Items listed in a dataset:

——

Column: NIHMS1554664-supplement-Sup_DataSet_4.xlsx-GO_BD_FB-Unnamed_313
Genes (7): BRSK1, IFNA2, KCNAB1, MYOZ1, NCSTN, PPP1R9A, TMEM201

Column: NIHMS1554664-supplement-Sup_DataSet_4.xlsx-GO_BD_FB-Unnamed_314
Genes (7): ASTL, CAPZA3, FCGR3B, LRRK2, P2RY12, PPP1R15B, TAOK1

Column: NIHMS1554664-supplement-Sup_DataSet_4.xlsx-GO_BD_FB-Unnamed_315
Genes (7): IGSF22, LMNA, P2RY1, PIGR, PINK1, PPIA, S100A4

Column: NIHMS1554664-supplement-Sup_DataSet_4.xlsx-GO_BD_FB-Unnamed_316
Genes (7): ACTC1, CD55, CDC42EP4, CTSS, EVL, KASH5, SLN

Column: NIHMS1554664-supplement-Sup_DataSet_4.xlsx-GO_BD_FB-Unnamed_317
Genes (7): CACNA1H, CALM3, MYL11, MYO18A, RACGAP1, S100A11, TCAF2

Column: NIHMS1554664-supplement-Sup_DataSet_4.xlsx-GO_BD_FB-Unnamed_318
Genes (7): ADAMTS13, CCDC78, PFN3, S100A9, SLC30A1, USH1G, ZNF502

Column: NIHMS1554664-supplement-Sup_DataSet_4.xlsx-GO_BD_FB-Unnamed_319
Genes (7): CCNF, CHRNB2, MYO6, MZB1, NEB, S100A12, SPINK14

Column: NIHMS1554664-supplement-Sup_DataSet_4.xlsx-GO_BD_FB-Unnamed_320
Genes (7): CXCR1, CYGB, FHL3, MRTFA, MVB12B, PRKAA2, SLC26A5

Column: NIHMS1554664-supplement-Sup_DataSet_4.xlsx-GO_BD_FB-Unnamed_321
Genes (7): ADA, DISC1, NFASC, RFLNB, SVIL, TRH, VCAM1

Column: NIHMS1554664-supplement-Sup_DataSet_4.xlsx-GO_BD_FB-Unnamed_322
Genes (7): IFNL3, KLHL27, MNDA, MSX1, PKIA, SMTN, TRIM46

Column: NIHMS1554664-supplement-Sup_DataSet_4.xlsx-GO_BD_FB-Unnamed_323
Genes (7): CLASP2, CLDN5, MIB2, PCBP2, PRKCE, PSMD6, S100A9

Column: NIHMS1554664-supplement-Sup_DataSet_4.xlsx-GO_BD_FB-Unnamed_324
Genes (7): IL27, JAGN1, MYO5A, NPPC, POU6F1, PTX3, SPICE1

Column: NIHMS1554664-supplement-Sup_DataSet_4.xlsx-GO_BD_FB-Unnamed_325
Genes (7): ADARB1, ATXN7, DNASE1L3, GABRB1, KNTC1, PTGER4, SPTAN1

Column: NIHMS1554664-supplement-Sup_DataSet_4.xlsx-GO_BD_FB-Unnamed_326
Genes (7): BCL2, CFAP100, CLDN1, ELANE, MYO1C, PPBP, SEPTIN9

Column: NIHMS1554664-supplement-Sup_DataSet_4.xlsx-GO_BD_FB-Unnamed_327
Genes (7): ANKZF1, BPIFA1, CXCL1, NRAP, RAB33B, SPRY1, ZNF74

Column: NIHMS1554664-supplement-Sup_DataSet_4.xlsx-GO_BD_FB-Unnamed_328
Genes (7): FABP1, GYG1, MYL4, OXSR1, POC1A, ROR1, YTHDF2

Column: NIHMS1554664-supplement-Sup_DataSet_4.xlsx-GO_BD_FB-Unnamed_329
Genes (7): CCIN, COMMD1, MAP9, NKX6-1, PRKCD, TPM2, UNC13B

Column: NIHMS1554664-supplement-Sup_DataSet_4.xlsx-GO_BD_FB-Unnamed_330
Genes (7): ALB, GPATCH3, MSRB1, NF2, RANBP3L, S100P, SNX33

Column: NIHMS1554664-supplement-Sup_DataSet_4.xlsx-GO_BD_FB-Unnamed_331
Genes (7): APEH, CD34, CHMP4C, CNOT7, FSCN2, LRRC10, ZC3H12A

Column: NIHMS1554664-supplement-Sup_DataSet_4.xlsx-GO_BD_FB-Unnamed_332
Genes (7): CAPZA2, DNAAF5, F2RL1, IFT54, PRKCD, RINL, TLR6

Column: NIHMS1554664-supplement-Sup_DataSet_4.xlsx-GO_BD_FB-Unnamed_333
Genes (7): BTBD17, FABP5, H1-0, HPGD, INF2, LEP, SUN1

Column: NIHMS1554664-supplement-Sup_DataSet_4.xlsx-GO_BD_FB-Unnamed_334
Genes (7): BRI3, CARD16, CDK5, CNIH2, GPX8, MYL6B, PHACTR4

Column: NIHMS1554664-supplement-Sup_DataSet_4.xlsx-GO_BD_FB-Unnamed_335
Genes (7): ARHGAP1, CASP3, CTSB, MYO18A, SPINK9, SPIRE2, TMEM67

Column: NIHMS1554664-supplement-Sup_DataSet_4.xlsx-GO_BD_FB-Unnamed_336
Genes (7): DEFA4, MCTP1, MYO6, NOS3, STK38L, TRIM13, WASHC5

Column: NIHMS1554664-supplement-Sup_DataSet_4.xlsx-GO_BD_FB-Unnamed_337
Genes (7): CA3, DAPK1, DEUP1, DNASE1, KCNE3, KRT6A, SYK

Column: NIHMS1554664-supplement-Sup_DataSet_4.xlsx-GO_BD_FB-Unnamed_338
Genes (7): ANG, HGSNAT, PDLIM7, SKA3, TP53INP1, TRIM59, UCP2

Column: NIHMS1554664-supplement-Sup_DataSet_4.xlsx-GO_BD_FB-Unnamed_339
Genes (7): CIDEA, DNAAF2, FXN, MYBPHL, SRC, VCP, WEE2

Column: NIHMS1554664-supplement-Sup_DataSet_4.xlsx-GO_BD_FB-Unnamed_340
Genes (7): ABRAXAS2, ARPC1A, BOK, CLDN3, PSMC3, SPINK13, SVIL

Column: NIHMS1554664-supplement-Sup_DataSet_4.xlsx-GO_BD_FB-Unnamed_341
Genes (7): CCT2, CEP295, DEFB114, KLHL27, MICAL3, SLC18A2, USP17L2

Column: NIHMS1554664-supplement-Sup_DataSet_4.xlsx-GO_BD_FB-Unnamed_342
Genes (7): CEP57, CLEC4D, GPR35, MYO5A, PRDX3, SPINK8, TWF2

Column: NIHMS1554664-supplement-Sup_DataSet_4.xlsx-GO_BD_FB-Unnamed_343
Genes (7): FMN1, KCNC2, PTPN11, SERPINB12, SPTAN1, TMEM250, WEE1

Column: NIHMS1554664-supplement-Sup_DataSet_4.xlsx-GO_BD_FB-Unnamed_344
Genes (7): ABTB2, APOBEC3G, B2M, CORO7, HDGFL3, MYO1C, SSC5D

Column: NIHMS1554664-supplement-Sup_DataSet_4.xlsx-GO_BD_FB-Unnamed_345
Genes (7): ANPEP, CCDC68, LILRA2, MAPK7, MYH4, MYL4, OAZ2

Column: NIHMS1554664-supplement-Sup_DataSet_4.xlsx-GO_BD_FB-Unnamed_346
Genes (7): HTR3A, KCNE1, MIF, MYO15B, NDEL1, RAB4B, TPM2

Column: NIHMS1554664-supplement-Sup_DataSet_4.xlsx-GO_BD_FB-Unnamed_347
Genes (6): APOBEC3D, ARC, BMERB1, LAIR1, STAT6, YOD1

Column: NIHMS1554664-supplement-Sup_DataSet_4.xlsx-GO_BD_FB-Unnamed_348
Genes (6): APOBEC3C, EEF2, ENDOG, MSRB1, OXTR, PCLAF

Column: NIHMS1554664-supplement-Sup_DataSet_4.xlsx-GO_BD_FB-Unnamed_349
Genes (6): CDC42BPB, CRK, HS3ST5, KRT1, OR56A1, PLK1

Column: NIHMS1554664-supplement-Sup_DataSet_4.xlsx-GO_BD_FB-Unnamed_350
Genes (5): ADIPOQ, CAPZA2, CD300A, LOXHD1, MAP1A

Column: NIHMS1554664-supplement-Sup_DataSet_4.xlsx-GO_BD_FB-Unnamed_351
Genes (5): DCTN1, F2R, GHDC, GOLGA2, LPO

Column: NIHMS1554664-supplement-Sup_DataSet_4.xlsx-GO_BD_FB-Unnamed_352
Genes (5): DNAAF19, FTH1, GPX4, STK38L, UTS2R

Column: NIHMS1554664-supplement-Sup_DataSet_4.xlsx-GO_BD_FB-Unnamed_353
Genes (5): AXL, KATNAL2, OR5T1, PAFAH1B2, TAX1BP3

Column: NIHMS1554664-supplement-Sup_DataSet_4.xlsx-GO_BD_FB-Unnamed_354
Genes (5): EEF2, MYL5, NCKAP5L, NEUROG1, RAB31

Column: NIHMS1554664-supplement-Sup_DataSet_4.xlsx-GO_BD_FB-Unnamed_355
Genes (5): DNAAF3, IDH2, MYBPHL, NXN, RAB24

Column: NIHMS1554664-supplement-Sup_DataSet_4.xlsx-GO_BD_FB-Unnamed_356
Genes (5): ARPC1A, CAV3, CDK2AP2, PGM2, PRDX2

Column: NIHMS1554664-supplement-Sup_DataSet_4.xlsx-GO_BD_FB-Unnamed_357
Genes (5): ABAT, C2CD3, FMN1, RNASE2, TXNDC2

Column: NIHMS1554664-supplement-Sup_DataSet_4.xlsx-GO_BD_FB-Unnamed_358
Genes (5): CTNNB1, GAS6, MYZAP, RNASE3, STAT3

Column: NIHMS1554664-supplement-Sup_DataSet_4.xlsx-GO_BD_FB-Unnamed_360
Genes (5): BMP8A, CCDC88B, CXCL8, DYNLL2, IL13

Column: NIHMS1554664-supplement-Sup_DataSet_4.xlsx-GO_BD_FB-Unnamed_361
Genes (5): ADRA2C, AGPAT2, HOOK3, MYH4, SCN9A

Column: NIHMS1554664-supplement-Sup_DataSet_4.xlsx-GO_BD_FB-Unnamed_362
Genes (5): DRD5, ITGAM, MTCL1, MYO15B, PRKD1

Column: NIHMS1554664-supplement-Sup_DataSet_4.xlsx-GO_BD_AB-intersection
Genes (189): ABCB4, ABCC8, ABHD5, AGK, AGO1, AK2, AKAP8L, ALS2, ANKIB1, AOC1, AP2B1, AP3D1, APOA5, APOH, AQP6, ARF5, ARHGAP33, ARHGAP44, ATP13A1, ATP1A2, ATP6V0A1, BAD, BRCA1, CACNA1I, CACNG3, CALCR, CAMK1G, CAMK2B, CDC42, CDK11A, CDKL3, CEACAM1, CEACAM7, CENPQ, CENPT, CFTR, CHDH, CHRNA3, CLCN6, COX6A1, CPS1, CROCC, CRTC1, CSDE1, CSK, CST4, CUL3, CX3CL1, CYBA, CYP26B1, CYP51A1, DDX20, DHX33, DPEP1, DRD4, DTNBP1, DVL2, DYNLL1, EHD3, ELAC2, ENPP4, ERP44, EXTL3, FGR, FKBP3, FKBP4, FUCA2, FYN, GABRA1, GAL, GCLC, GDE1, GLI3, GLT8D1, GSK3B, HECW1, HIPK2, HNRNPC, HOXA11, HSPA5, HSPB6, IFT80, IL12RB1, ILF3, ITCH, ITGA3, ITGA6, ITIH4, JAK2, KCNG1, KDM1A, KDM2B, KIF22, KMT2C, KMT2E, KRIT1, LARS2, LASP1, LIG3, LTF, LUC7L, LYZ, M6PR, MAD1L1, MAPK1, MARK2, MAVS, MBTD1, MCUB, MED24, MGST1, MRE11, MTMR7, MYH7B, MYOM2, NCAPD2, NDUFAB1, NEDD4, NFYA, NME1-NME2, NOS2, NR1H3, OSBPL7, PABPC4, PAF1, PAFAH1B1, PAX6, PDK2, PHF20, PHLPP2, PHPT1, PKD1, PPARGC1A, PPM1F, PPP5C, PRKAR2B, PRKCZ, PRORP, PSMB1, PSME4, PTBP1, RAD51, RAD52, RALA, RBL1, REEP1, RHOA, RNF216, RPGRIP1L, RPS6KA2, RTN4R, SARM1, SCARB1, SCIN, SCMH1, SEMA3F, SENP1, SLC22A16, SLC25A13, SLC25A17, SLC4A1, SNAI2, SNTA1, SNX1, SNX19, SNX3, SPAST, STAB1, STAU2, SYPL1, SYT7, TAC1, TF, TFPI, TMEM161A, TNK2, TSG101, TTC19, UBR2, UPF1, UQCRC1, USP2, VPS41, VPS50, XYLT2, ZC3H3, ZDHHC6, ZDHHC8, ZMYND11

——

(PROMPT) Print exactly the lines above from the one with "Genes (7): IFNL3, KLHL27, MNDA, MSX1, PKIA, SMTN, TRIM46" to the one with "Genes (7): CCIN, COMMD1, MAP9, NKX6-1, PRKCD, TPM2, UNC13B", including both.

(ANSWER SECTION)
Genes (7): IFNL3, KLHL27, MNDA, MSX1, PKIA, SMTN, TRIM46

Column: NIHMS1554664-supplement-Sup_DataSet_4.xlsx-GO_BD_FB-Unnamed_323
Genes (7): CLASP2, CLDN5, MIB2, PCBP2, PRKCE, PSMD6, S100A9

Column: NIHMS1554664-supplement-Sup_DataSet_4.xlsx-GO_BD_FB-Unnamed_324
Genes (7): IL27, JAGN1, MYO5A, NPPC, POU6F1, PTX3, SPICE1

Column: NIHMS1554664-supplement-Sup_DataSet_4.xlsx-GO_BD_FB-Unnamed_325
Genes (7): ADARB1, ATXN7, DNASE1L3, GABRB1, KNTC1, PTGER4, SPTAN1

Column: NIHMS1554664-supplement-Sup_DataSet_4.xlsx-GO_BD_FB-Unnamed_326
Genes (7): BCL2, CFAP100, CLDN1, ELANE, MYO1C, PPBP, SEPTIN9

Column: NIHMS1554664-supplement-Sup_DataSet_4.xlsx-GO_BD_FB-Unnamed_327
Genes (7): ANKZF1, BPIFA1, CXCL1, NRAP, RAB33B, SPRY1, ZNF74

Column: NIHMS1554664-supplement-Sup_DataSet_4.xlsx-GO_BD_FB-Unnamed_328
Genes (7): FABP1, GYG1, MYL4, OXSR1, POC1A, ROR1, YTHDF2

Column: NIHMS1554664-supplement-Sup_DataSet_4.xlsx-GO_BD_FB-Unnamed_329
Genes (7): CCIN, COMMD1, MAP9, NKX6-1, PRKCD, TPM2, UNC13B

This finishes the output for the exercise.